Wu, Wei; Wu, Chaohua; Gao, Shangkai; Liu, Baolin; Li, Yuanqing; Gao, Xiaorong.
Afiliação
  • Wu W; Department of Biomedical Engineering, Tsinghua University, Beijing 100084, China; College of Automation Science and Engineering, South China University of Technology, Guangzhou 510640, China. Electronic address: auweiwu@scut.edu.cn.
  • Wu C; Department of Biomedical Engineering, Tsinghua University, Beijing 100084, China. Electronic address: xs.wuchaohua@gmail.com.
  • Gao S; Department of Biomedical Engineering, Tsinghua University, Beijing 100084, China.
  • Liu B; School of Computer Science and Technology, Tianjin University, Tianjin 300072, China.
  • Li Y; College of Automation Science and Engineering, South China University of Technology, Guangzhou 510640, China.
  • Gao X; Department of Biomedical Engineering, Tsinghua University, Beijing 100084, China. Electronic address: gxr-dea@tsinghua.edu.cn.
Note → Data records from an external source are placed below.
# Arginine biosynthesis - Oenococcus sicerae
KEGG pathway osi00220
Organism: Oenococcus sicerae (Prokaryotes > Bacteria > Bacilli > Oenococcus)
Class: Metabolism > Amino acid metabolism

[Ornithine biosynthesis, glutamate => ornithine (module M00028, complete in this genome)]
1. L-Glutamate => N-Acetyl-L-glutamate. Acetyl-CoA + L-Glutamate <=> CoA + N-Acetyl-L-glutamate (R00259, EC 2.3.1.1). Catalysed by glutamate N-acetyltransferase / amino-acid N-acetyltransferase: argJ (DLJ48_07405).
2. N-Acetyl-L-glutamate => N-Acetyl-L-glutamate 5-phosphate. ATP + N-Acetyl-L-glutamate <=> ADP + N-Acetyl-L-glutamate 5-phosphate (R02649, EC 2.7.2.8). Catalysed by acetylglutamate kinase: argB (DLJ48_07430).
3. N-Acetyl-L-glutamate 5-phosphate => N-Acetyl-L-glutamate 5-semialdehyde. N-Acetyl-L-glutamate 5-semialdehyde + Orthophosphate + NADP+ <=> N-Acetyl-L-glutamate 5-phosphate + NADPH + H+ (R03443, EC 1.2.1.38). Catalysed by N-acetyl-gamma-glutamyl-phosphate reductase: DLJ48_07400.
4. N-Acetyl-L-glutamate 5-semialdehyde => N-Acetylornithine. N-Acetylornithine + 2-Oxoglutarate <=> N-Acetyl-L-glutamate 5-semialdehyde + L-Glutamate (R02283, EC 2.6.1.11). Catalysed by acetylornithine/N-succinyldiaminopimelate aminotransferase: DLJ48_07410.
5. N-Acetylornithine <=> L-Ornithine. N-Acetylornithine + L-Glutamate <=> L-Ornithine + N-Acetyl-L-glutamate (R02282, EC 2.3.1.35). Catalysed by glutamate N-acetyltransferase / amino-acid N-acetyltransferase: argJ.

[Arginine biosynthesis, ornithine => arginine (module M00844, complete in this genome)]
1. Carbamoyl phosphate + L-Ornithine => L-Citrulline. Carbamoyl phosphate + L-Ornithine <=> Orthophosphate + L-Citrulline (R01398, EC 2.1.3.3). Catalysed by ornithine carbamoyltransferase: argF (DLJ48_07415).
2. L-Citrulline + L-Aspartate => N-(L-Arginino)succinate. ATP + L-Citrulline + L-Aspartate <=> AMP + Diphosphate + N-(L-Arginino)succinate (R01954, EC 6.3.4.5). Catalysed by argininosuccinate synthase: DLJ48_07470.
3. N-(L-Arginino)succinate => L-Arginine + Fumarate. N-(L-Arginino)succinate <=> Fumarate + L-Arginine (R01086, EC 4.3.2.1). Catalysed by argininosuccinate lyase: argH (DLJ48_07475).

[Ornithine-ammonia cycle (module M00978, partly present)]
1. Ammonia => L-Glutamine. ATP + L-Glutamate + Ammonia <=> ADP + Orthophosphate + L-Glutamine (R00253, EC 6.3.1.2). Catalysed by glutamine synthetase: DLJ48_07595.
2. L-Glutamine => Carbamoyl phosphate. 2 ATP + L-Glutamine + HCO3- + H2O <=> 2 ADP + Orthophosphate + L-Glutamate + Carbamoyl phosphate (R00575, EC 6.3.5.5). Catalysed by carbamoyl-phosphate synthase large subunit: carB (DLJ48_04435), carB (DLJ48_07425); carbamoyl-phosphate synthase small subunit: DLJ48_04430, DLJ48_07420.
3. Carbamoyl phosphate => L-Citrulline. Reaction R01398 (argF), as in step 1 of module M00844.
4. L-Citrulline => N-(L-Arginino)succinate. Reaction R01954 (DLJ48_07470), as in step 2 of module M00844.
5. N-(L-Arginino)succinate => L-Arginine. Reaction R01086 (argH), as in step 3 of module M00844.
6. L-Arginine => CO2 + Ammonia. Reaction R13308. No gene of this genome is placed on this step.

[Further reactions]
- L-Arginine <=> L-Citrulline. L-Arginine + H2O <=> L-Citrulline + Ammonia (R00552, EC 3.5.3.6). Catalysed by arginine deiminase: arcA (DLJ48_08355).
- L-Glutamine => Ammonia. L-Glutamine + H2O <=> L-Glutamate + Ammonia (R00256, EC 3.5.1.2, 6.3.5.5). Catalysed by carbamoyl-phosphate synthase large subunit: carB; carbamoyl-phosphate synthase small subunit: DLJ48_04430, DLJ48_07420; phosphoribosylformylglycinamidine synthase subunit PurQ / glutaminase: purQ (DLJ48_00025).

[Compounds on the map]
CO2; Ammonia; L-Glutamate; 2-Oxoglutarate; L-Aspartate; L-Arginine; L-Glutamine; L-Ornithine; Urea; Fumarate; Carbamoyl phosphate; HCO3-; L-Citrulline; N-Acetylornithine; N-Acetyl-L-glutamate; Urea-1-carboxylate; N-Acetyl-L-glutamate 5-semialdehyde; N-(L-Arginino)succinate; N-Acetyl-L-glutamate 5-phosphate; N-Acetyl-L-citrulline; LysW-L-glutamate; LysW-L-glutamyl 5-phosphate; LysW-L-glutamate 5-semialdehyde; LysW-L-ornithine

[Modules complete in this genome]
- Ornithine biosynthesis, glutamate => ornithine (M00028)
- Arginine biosynthesis, ornithine => arginine (M00844)

[Related pathways]
- Citrate cycle (TCA cycle); Pyrimidine metabolism; Alanine, aspartate and glutamate metabolism; Arginine and proline metabolism; D-Amino acid metabolism; Nitrogen metabolism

Neuroimage ; 88: 319-39, 2014 Mar.
Article em En | MEDLINE | ID: mdl-24333395
ABSTRACT
Extraction and separation of functionally different event-related potentials (ERPs) from electroencephalography (EEG) is a long-standing problem in cognitive neuroscience. In this paper, we propose a Bayesian spatio-temporal model for estimating ERP components from multichannel EEG recorded under multiple experimental conditions. The model isolates the spatially and temporally overlapping ERP components by utilizing their phase-locking structure and the inter-condition non-stationarity structure of their amplitudes and latencies. Critically, unlike in previous multilinear algorithms, the non-phase-locked background EEGs are modeled as spatially correlated and non-isotropic signals. A variational algorithm was developed for approximate Bayesian inference of the proposed model, with the effective number of ERP components automatically determined as a part of the algorithm. The utility of the algorithm is demonstrated with applications to synthetic data and the EEG data collected from 13 subjects during a face inversion experiment. The results show that our algorithm more accurately and reliably estimates the spatio-temporal patterns, amplitudes, and latencies of the underlying ERP components in comparison with several state-of-the-art algorithms.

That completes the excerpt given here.